Oil prices are back in the news in a big way, having enjoyed hefty gains in the past year or so. Can they keep rising from here? Or are we heading for another crash? And what does that mean for your investments?
First, let’s have a quick summary of the rollercoaster ride that oil’s been on over the past five years or so. In 2014, after several years of coasting around the $100 a barrel mark, the oil price finally gave way to the inevitable and crashed. Investors had realised that US shale oil production was booming, and that the US was on the road to becoming, for all intents and purposes, energy independent.
The price tumbled to as low as below $40 a barrel. Oil majors slashed production and exploration spending, shutting down ambitious projects for seeking oil in faraway, inhospitable, expensive climes, in favour of conserving as much cash as possible to pay their all-important dividends.

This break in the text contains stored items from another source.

ubiquinol-9 biosynthesis (prokaryotic) in Zea mays
Subsystem of Zea_mays_SEED_model (dengxiao01/model_contorl), a genome-scale metabolic model of Zea mays. It holds 4 reactions.
The model file names no subsystems; reactions are grouped by the subsystem or pathway that their identifiers have in BiGG, VMH, KEGG or MetaCyc.

1. RXN-9241 (rxn25468_m0), EC 1.14.3.-
   O2 + 2 H+ + 2-methoxy-6-(all-trans-nonaprenyl)phenol -> H2O + 2-methoxy-6-all trans-nonaprenyl-1,4-benzoquinol  (mitochondria_0)
   Genes: unknown gene

2. RXN-9242 (rxn22111_m0), EC 2.1.1.201
   S-Adenosyl-L-methionine + 2-methoxy-6-all trans-nonaprenyl-1,4-benzoquinol -> S-Adenosyl-homocysteine + H+ + 2-methoxy-3-methyl-6-all-trans-nonaprenyl-1,4-benzoquinol  (mitochondria_0)
   Genes: unknown gene

3. 3 Demethylubiquinone 9 3 O methyltransferase m0 (rxn17428_m0), EC 2.1.1.64
   S-Adenosyl-L-methionine + 3-demethylubiquinol-9 <-> S-Adenosyl-homocysteine + H+ + 2,3-dimethoxy-5-methyl-6-[(2E,6E,10E,14E,18E,22E,26E,30E)-3,7,11,15,19,23,27,31,35-nonamethylhexatriaconta-2,6,10,14,18,22,26,30,34-nonaen-1-yl]benzene-1,4-diol  (mitochondria_0)
   Genes: unknown gene

4. RXN-9243 (rxn25469_m0), EC 1.14.-.-
   NADH + O2 + H+ + 2-methoxy-3-methyl-6-all-trans-nonaprenyl-1,4-benzoquinol <-> H2O + NAD + 3-demethylubiquinol-9  (mitochondria_0)
   Genes: unknown gene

Yet oil cartel Opec continued to pump out oil as fast as it could. The cartel members didn’t want to run the risk of losing market share to US shale producers, and they were also hoping to put the shale fields out of business by driving the price well below the cost of production.
In the end, however, Opec had to quit. Firstly, shale producers were becoming more efficient. Improvements to technology and sheer desperation helped to lower the cost of production. Secondly, the ongoing very forgiving interest rate environment meant that shale groups could stay alive on borrowed cash, despite the high-risk outlook.

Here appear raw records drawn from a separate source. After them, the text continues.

A KEGG organism pathway
Organism: Lysinibacillus sp. OF-1 (Prokaryotes > Bacteria > Bacilli > Lysinibacillus)
Only part of this genome's gene assignments is listed here.

[Reaction sequence 1]
1) 3-Phospho-D-glycerate => 3-Phosphonooxypyruvate. 3-Phospho-D-glycerate + NAD+ <=> 3-Phosphonooxypyruvate + NADH + H+ (R01513, EC 1.1.1.95). Catalysed by D-3-phosphoglycerate dehydrogenase / 2-oxoglutarate reductase: serA (NV349_19160).
2) 3-Phosphonooxypyruvate => O-Phospho-L-serine. O-Phospho-L-serine + 2-Oxoglutarate <=> 3-Phosphonooxypyruvate + L-Glutamate (R04173, EC 2.6.1.52). Catalysed by phosphoserine aminotransferase: serC (NV349_14520).
3) O-Phospho-L-serine => L-Serine. Reaction R00582. No gene of this genome is placed on this step.

[Further reactions]
* 2-Phospho-D-glycerate <=> Phosphoenolpyruvate. 2-Phospho-D-glycerate <=> Phosphoenolpyruvate + H2O (R00658, EC 4.2.1.11). Catalysed by enolase 1/2/3: eno (NV349_18770).
* Oxaloacetate => (S)-Malate. (S)-Malate + NAD+ <=> Oxaloacetate + NADH + H+ (R00342, EC 1.1.1.37). Catalysed by malate dehydrogenase: mdh (NV349_07810), mdh (NV349_16920).
* Acetate <=> Acetyl-CoA. ATP + Acetate + CoA <=> AMP + Diphosphate + Acetyl-CoA (R00235, EC 6.2.1.1). Catalysed by acetyl-CoA synthetase: NV349_17030, NV349_22100.
* (2R)-3-Sulfolactate => 3-Sulfopyruvate. (2R)-3-Sulfolactate + NAD+ <=> 3-Sulfopyruvate + NADH + H+ (R07136, EC 1.1.1.37). Catalysed by malate dehydrogenase: mdh.
* D-Fructose 1,6-bisphosphate => D-Fructose 6-phosphate. D-Fructose 1,6-bisphosphate + H2O <=> D-Fructose 6-phosphate + Orthophosphate (R00762, EC 3.1.3.11). Catalysed by fructose-1,6-bisphosphatase II: glpX (NV349_02750).
* D-Fructose 6-phosphate => D-Fructose 1,6-bisphosphate. ATP + D-Fructose 6-phosphate <=> ADP + D-Fructose 1,6-bisphosphate (R00756, EC 2.7.1.11). Catalysed by 6-phosphofructokinase 1: pfkA (NV349_16950).
* 2-Phospho-D-glycerate <=> 3-Phospho-D-glycerate (R01518, EC 5.4.2.12). Catalysed by 2,3-bisphosphoglycerate-independent phosphoglycerate mutase: gpmI (NV349_18775).
* Formate => CO2. Formate + NAD+ <=> H+ + CO2 + NADH (R00519, EC 1.17.1.9). Catalysed by formate dehydrogenase major subunit: fdhF (NV349_12835).

This pathway is Methane metabolism - Lysinibacillus sp. OF-1.
KEGG pathway lyo00680
Class: Metabolism > Energy metabolism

And finally, the Opec nations were running short of cash themselves. It’s hard to keep restive populations happy when you’re having to slash public spending budgets.

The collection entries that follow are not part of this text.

Pathway: Biosynthesis of cofactors - Actinomyces sp. HMT 175
KEGG pathway achn01240
Organism: Actinomyces sp. HMT 175 (Prokaryotes > Bacteria > Actinomycetota > Actinomyces)
Only part of this genome's gene assignments is listed here.
Class: Pathway map

[Adenine ribonucleotide biosynthesis, IMP => ADP,ATP (module M00049, complete in this genome)]
(1) IMP => N6-(1,2-Dicarboxyethyl)-AMP. GTP + IMP + L-Aspartate <=> GDP + Orthophosphate + N6-(1,2-Dicarboxyethyl)-AMP (R01135, EC 6.3.4.4). Catalysed by adenylosuccinate synthase: JJJ14_01725.
(2) N6-(1,2-Dicarboxyethyl)-AMP => AMP. N6-(1,2-Dicarboxyethyl)-AMP <=> Fumarate + AMP (R01083, EC 4.3.2.2). Catalysed by adenylosuccinate lyase: purB (JJJ14_00530).
(3) AMP => ADP. Reaction R00127 or R00333. No gene of this genome is placed on this step.
(4) ADP => ATP. ATP + NDP <=> ADP + Nucleoside triphosphate (R00331, EC 2.7.4.6). Catalysed by nucleoside-diphosphate kinase: ndk (JJJ14_08270).

[Pantothenate biosynthesis, valine/L-aspartate => pantothenate (module M00119, complete in this genome)]
(1) L-Valine <=> 3-Methyl-2-oxobutanoic acid. L-Valine + 2-Oxoglutarate <=> 3-Methyl-2-oxobutanoic acid + L-Glutamate (R01214, EC 2.6.1.42). Catalysed by branched-chain amino acid aminotransferase: JJJ14_04115.
(2) 3-Methyl-2-oxobutanoic acid => 2-Dehydropantoate. 5,10-Methylenetetrahydrofolate + 3-Methyl-2-oxobutanoic acid + H2O <=> Tetrahydrofolate + 2-Dehydropantoate (R01226, EC 2.1.2.11). Catalysed by 3-methyl-2-oxobutanoate hydroxymethyltransferase: panB (JJJ14_07085).
(3) 2-Dehydropantoate => (R)-Pantoate. Reaction R02472. No gene of this genome is placed on this step.
(4) New starting compound: L-Aspartate => beta-Alanine. Reaction R00489. No gene of this genome is placed on this step.
(5) (R)-Pantoate + beta-Alanine => Pantothenate. ATP + (R)-Pantoate + beta-Alanine <=> AMP + Diphosphate + Pantothenate (R02473, EC 6.3.2.1). Catalysed by pantoate--beta-alanine ligase: panC (JJJ14_02335).

[Lipoic acid biosynthesis, plants and bacteria, octanoyl-ACP => dihydrolipoyl-E2/H (module M00881, complete in this genome)]
(1) Octanoyl-[acp] => [Lipoyl-carrier protein E2]-N6-octanoyl-L-lysine. Octanoyl-[acp] + Lipoyl-carrier protein E2 <=> [Lipoyl-carrier protein E2]-N6-octanoyl-L-lysine + Acyl-carrier protein (R12427, EC 2.3.1.181). Catalysed by lipoyl(octanoyl) transferase: lipB (JJJ14_07035).
(2) [Lipoyl-carrier protein E2]-N6-octanoyl-L-lysine => Enzyme N6-(dihydrolipoyl)lysine. Reaction R12423. No gene of this genome is placed on this step.
(3) From the substrate of step 1: Octanoyl-[acp] => [Glycine cleavage system H]-N6-octanoyl-L-lysine. Octanoyl-[acp] + Glycine cleavage system H <=> [Glycine cleavage system H]-N6-octanoyl-L-lysine + Acyl-carrier protein (R12428, EC 2.3.1.181). Catalysed by lipoyl(octanoyl) transferase: lipB.
(4) [Glycine cleavage system H]-N6-octanoyl-L-lysine => Dihydrolipoylprotein. Reaction R12424. No gene of this genome is placed on this step.

[C1-unit interconversion, prokaryotes (module M00140, partly present)]
(1) Tetrahydrofolate => 5,10-Methylenetetrahydrofolate. 5,10-Methylenetetrahydrofolate + Glycine + H2O <=> Tetrahydrofolate + L-Serine (R00945, EC 2.1.2.1). Catalysed by glycine hydroxymethyltransferase: JJJ14_03655.
(2) 5,10-Methylenetetrahydrofolate <=> 5,10-Methenyltetrahydrofolate. Reaction R01220. No gene of this genome is placed on this step.
(3) 5,10-Methenyltetrahydrofolate <=> 10-Formyltetrahydrofolate. Reaction R01655. No gene of this genome is placed on this step.
(4) 10-Formyltetrahydrofolate => Tetrahydrofolate. Tetrahydrofolate + Formate + ATP <=> ADP + Orthophosphate + 10-Formyltetrahydrofolate (R00943, EC 6.3.4.3). Catalysed by formate--tetrahydrofolate ligase: JJJ14_04645.

[Further reactions]
* Uroporphyrinogen III => Precorrin 2. 2 S-Adenosyl-L-methionine + Uroporphyrinogen III <=> 2 S-Adenosyl-L-homocysteine + Precorrin 2 (R03194, EC 2.1.1.107). Catalysed by uroporphyrin-III C-methyltransferase: cobA (JJJ14_08410).
* Isochorismate => 2-Succinyl-5-enolpyruvyl-6-hydroxy-3-cyclohexene-1-carboxylate. Isochorismate + 2-Oxoglutarate <=> 2-Succinyl-5-enolpyruvyl-6-hydroxy-3-cyclohexene-1-carboxylate + CO2 (R08165, EC 2.2.1.9). Catalysed by 2-succinyl-5-enolpyruvyl-6-hydroxy-3-cyclohexene-1-carboxylate synthase: menD (JJJ14_10100).
* 2-Succinylbenzoate => 2-Succinylbenzoyl-CoA. ATP + 2-Succinylbenzoate + CoA <=> AMP + Diphosphate + 2-Succinylbenzoyl-CoA (R04030, EC 6.2.1.26). Catalysed by o-succinylbenzoate---CoA ligase: JJJ14_10260.
* 2-Succinylbenzoyl-CoA => 1,4-Dihydroxy-2-naphthoyl-CoA. 2-Succinylbenzoyl-CoA <=> 1,4-Dihydroxy-2-naphthoyl-CoA + H2O (R07263, EC 4.1.3.36). Catalysed by naphthoate synthase: JJJ14_10210.
* 5-Aminolevulinate => Porphobilinogen. 2 5-Aminolevulinate <=> Porphobilinogen + 2 H2O (R00036, EC 4.2.1.24). Catalysed by porphobilinogen synthase: hemB (JJJ14_01005).
* Porphobilinogen => Hydroxymethylbilane. 4 Porphobilinogen + H2O <=> Hydroxymethylbilane + 4 Ammonia (R00084, EC 2.5.1.61). Catalysed by hydroxymethylbilane synthase: hemC (JJJ14_01015).
* 3-Ketoglutaryl-[acp] methyl ester => 3-Hydroxyglutaryl-[acp] methyl ester. 3-Ketoglutaryl-[acp] methyl ester + NADPH + H+ <=> 3-Hydroxyglutaryl-[acp] methyl ester + NADP+ (R10116, EC 1.1.1.100). Catalysed by 3-oxoacyl-[acyl-carrier protein] reductase: JJJ14_01165.
* 3-Ketopimeloyl-[acp] methyl ester => 3-Hydroxypimeloyl-[acp] methyl ester. 3-Ketopimeloyl-[acp] methyl ester + NADPH + H+ <=> 3-Hydroxypimeloyl-[acp] methyl ester + NADP+ (R10120, EC 1.1.1.100). Catalysed by 3-oxoacyl-[acyl-carrier protein] reductase: JJJ14_01165.
* 2,5-Diamino-6-(5-phospho-D-ribosylamino)pyrimidin-4(3H)-one => 5-Amino-6-(5'-phosphoribosylamino)uracil. 2,5-Diamino-6-(5-phospho-D-ribosylamino)pyrimidin-4(3H)-one + H2O <=> 5-Amino-6-(5'-phosphoribosylamino)uracil + Ammonia (R03459, EC 3.5.4.26). Catalysed by diaminohydroxyphosphoribosylaminopyrimidine deaminase / 5-amino-6-(5-phosphoribosylamino)uracil reductase: ribD (JJJ14_05225).
* 5-Amino-6-(5'-phosphoribosylamino)uracil => 5-Amino-6-(5'-phospho-D-ribitylamino)uracil. 5-Amino-6-(5'-phospho-D-ribitylamino)uracil + NADP+ <=> 5-Amino-6-(5'-phosphoribosylamino)uracil + NADPH + H+ (R03458, EC 1.1.1.193). Catalysed by diaminohydroxyphosphoribosylaminopyrimidine deaminase / 5-amino-6-(5-phosphoribosylamino)uracil reductase: ribD.
* D-Fructose 6-phosphate => D-Mannose 6-phosphate. D-Mannose 6-phosphate <=> D-Fructose 6-phosphate (R00772, EC 5.3.1.8). Catalysed by mannose-6-phosphate isomerase: manA (JJJ14_09625).
* 6-(Hydroxymethyl)-7,8-dihydropterin => Dihydropteroate. 6-(Hydroxymethyl)-7,8-dihydropterin + 4-Aminobenzoate <=> Dihydropteroate + H2O (R03066, EC 2.5.1.15). Catalysed by dihydropteroate synthase: folP (JJJ14_02305).
* 6-Hydroxymethyl-7,8-dihydropterin diphosphate => Dihydropteroate. 6-Hydroxymethyl-7,8-dihydropterin diphosphate + 4-Aminobenzoate <=> Diphosphate + Dihydropteroate (R03067, EC 2.5.1.15). Catalysed by dihydropteroate synthase: folP.
* 2-Oxo-3-hydroxy-4-phosphobutanoate <=> O-Phospho-4-hydroxy-L-threonine. O-Phospho-4-hydroxy-L-threonine + 2-Oxoglutarate <=> 2-Oxo-3-hydroxy-4-phosphobutanoate + L-Glutamate (R05085, EC 2.6.1.52). Catalysed by phosphoserine aminotransferase: serC (JJJ14_12400).
* Pantetheine 4'-phosphate => Dephospho-CoA. ATP + Pantetheine 4'-phosphate <=> Diphosphate + Dephospho-CoA (R03035, EC 2.7.7.3). Catalysed by pantetheine-phosphate adenylyltransferase: coaD (JJJ14_04870).
* L-Glutamine => Carbamoyl phosphate. 2 ATP + L-Glutamine + HCO3- + H2O <=> 2 ADP + Orthophosphate + L-Glutamate + Carbamoyl phosphate (R00575, EC 6.3.5.5). Catalysed by carbamoyl-phosphate synthase large subunit: carB (JJJ14_06605); carbamoyl-phosphate synthase small subunit: carA (JJJ14_06610).
* Orotidine 5'-phosphate => UMP. Orotidine 5'-phosphate <=> UMP + CO2 (R00965, EC 4.1.1.23). Catalysed by orotidine-5'-phosphate decarboxylase: pyrF (JJJ14_06600).
* GTP => (8S)-3',8-Cyclo-7,8-dihydroguanosine 5'-triphosphate. GTP + S-Adenosyl-L-methionine + Reduced acceptor <=> (8S)-3',8-Cyclo-7,8-dihydroguanosine 5'-triphosphate + 5'-Deoxyadenosine + L-Methionine + Acceptor (R09394, EC 4.1.99.22). Catalysed by GTP 3',8-cyclase: moaA (JJJ14_09280).
* (8S)-3',8-Cyclo-7,8-dihydroguanosine 5'-triphosphate => Precursor Z. (8S)-3',8-Cyclo-7,8-dihydroguanosine 5'-triphosphate + H2O <=> Precursor Z + Diphosphate (R11372, EC 4.6.1.17). Catalysed by cyclic pyranopterin monophosphate synthase: moaC (JJJ14_09300).
* UDP <=> UTP. ATP + UDP <=> ADP + UTP (R00156, EC 2.7.4.6). Catalysed by nucleoside-diphosphate kinase: ndk.
* CTP <=> CDP. ATP + CDP <=> ADP + CTP (R00570, EC 2.7.4.6). Catalysed by nucleoside-diphosphate kinase: ndk.
* D-Ribose 5-phosphate + D-Glyceraldehyde 3-phosphate + L-Glutamine => Pyridoxal phosphate. D-Ribose 5-phosphate + D-Glyceraldehyde 3-phosphate + L-Glutamine <=> Pyridoxal phosphate + L-Glutamate + 3 H2O + Orthophosphate (R10089, EC 4.3.3.6). Catalysed by pyridoxal 5'-phosphate synthase pdxS subunit: pdxS (JJJ14_06875); pyridoxal 5'-phosphate synthase pdxT subunit: pdxT (JJJ14_06865).
* GTP => 7,8-Dihydroneopterin 3'-triphosphate. GTP + H2O <=> 7,8-Dihydroneopterin 3'-triphosphate + Formate (R00424, EC 3.5.4.16). Catalysed by GTP cyclohydrolase IA: folE (JJJ14_02265).
* Enzyme N6-(dihydrolipoyl)lysine <=> Enzyme N6-(lipoyl)lysine. Enzyme N6-(dihydrolipoyl)lysine + NAD+ <=> Enzyme N6-(lipoyl)lysine + NADH + H+ (R07618, EC 1.8.1.4). Catalysed by dihydrolipoyl dehydrogenase: lpdA (JJJ14_07000).
* Pyridoxal <=> Pyridoxal phosphate. ATP + Pyridoxal <=> ADP + Pyridoxal phosphate (R00174, EC 2.7.1.35). Catalysed by pyridoxine kinase: thiD (JJJ14_00195).
* Pyridoxine <=> Pyridoxine phosphate. ATP + Pyridoxine <=> ADP + Pyridoxine phosphate (R01909, EC 2.7.1.35). Catalysed by pyridoxine kinase: thiD.

[Modules complete in this genome]
* Adenine ribonucleotide biosynthesis, IMP => ADP,ATP (M00049)
* Pantothenate biosynthesis, valine/L-aspartate => pantothenate (M00119)
* Coenzyme A biosynthesis, pantothenate => CoA (M00120)
* Lipoic acid biosynthesis, plants and bacteria, octanoyl-ACP => dihydrolipoyl-E2/H (M00881)
* Pyridoxal phosphate biosynthesis, R5P + glyceraldehyde-3P + glutamine => pyridoxal-P (M00916)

As a result, in late 2016 (by which point, prices had started to find a floor in any case), Opec and Russia teamed up to agree on production cuts. This cemented the floor under the price, and helped to turn oil around again. Over the last 12 months or so, the price has risen by roughly 50%.
The question now is: what happens next? The price (as measured by Brent crude, the European benchmark) went as high as $80 a barrel recently, but it’s since slid to closer to $70. Are we heading for another crash, or is this a breather before it’s onwards and upwards?
What’s next for oil prices
There are a number of variables at play here. Supply from a few big producers is under threat. Venezuela’s supply has collapsed as the economy implodes. Iranian supply is threatened by US sanctions. Libyan supply is regularly disrupted.
Equally, Donald Trump – keenly aware of the impact of rising petrol prices on US voters’ sense of well-being, right ahead of the mid-term elections later this year – is putting pressure on Saudi Arabia to pump more oil.
And then, of course, there are fears for the global economy given that the trade picture is deteriorating by the day. A slower economy would mean lower demand for oil.
In the longer run, however, my own view is that oil is back in a bull market. The big oil groups are still wary of spending too much on exploration. They are also concerned about the potential of electric vehicles to dent demand for oil permanently.
So I suspect that the bull market won’t end until we’re back at the stage where we’re worried about running out of oil, we’ve mentally grown disillusioned with the idea of electric cars taking over any time soon, and where the oil majors are once again exploring exotic locales to see if there’s any oil in them.
In other words, until we’re over-exaggerating the upside, yet again.
So how do you invest in the oil sector using ETFs?
You can bet on movements in the oil price directly using a wide range of exchange-traded products, including leveraged ones and short options (for if you think I’m wrong on the bullish call). If you’re a reasonably experienced trader, then feel free to experiment with them.
However, if you are a buy and hold investor by preference, or if the words ‘backwardation’ and ‘contango’ sound more like exotic dance moves than commodities market jargon to you, then I would avoid these products.
For those who are more comfortable investing in the oil sector through companies, there are a few alternatives to choose from. There are a couple of London-listed ETFs available from iShares, for example. One is iShares Oil & Gas Exploration & Production (LSE: SPOG), which holds “a broad range of global companies involved in the exploration and production of oil and gas”. It has 80 holdings and a total expense ratio of 0.55%. The top five holdings make up about a third of the portfolio in value terms, and include North American oil groups such as EOG Resources, ConocoPhillips and Canadian Natural Resources. Roughly four-fifths of the portfolio is listed in North America.
Another is iShares S&P 500 Energy Sector (LSE: IUES). It’s a cheaper fund with a total expense ratio of 0.15%, and a more concentrated one, with just 31 holdings (all of them in the US), and more than half of the portfolio’s value accounted for by the top five holdings. These include Exxon Mobil, oil services giant Schlumberger and Chevron.
Over in the US, there’s a wide selection. If you are particularly interested in fracking, then one to look at is the VanEck Vectors Unconventional Oil & Gas ETF (NYSE: FRAK). Bear in mind, though, that the biggest holding is EOG Resources, the same as the SPOG fund mentioned above.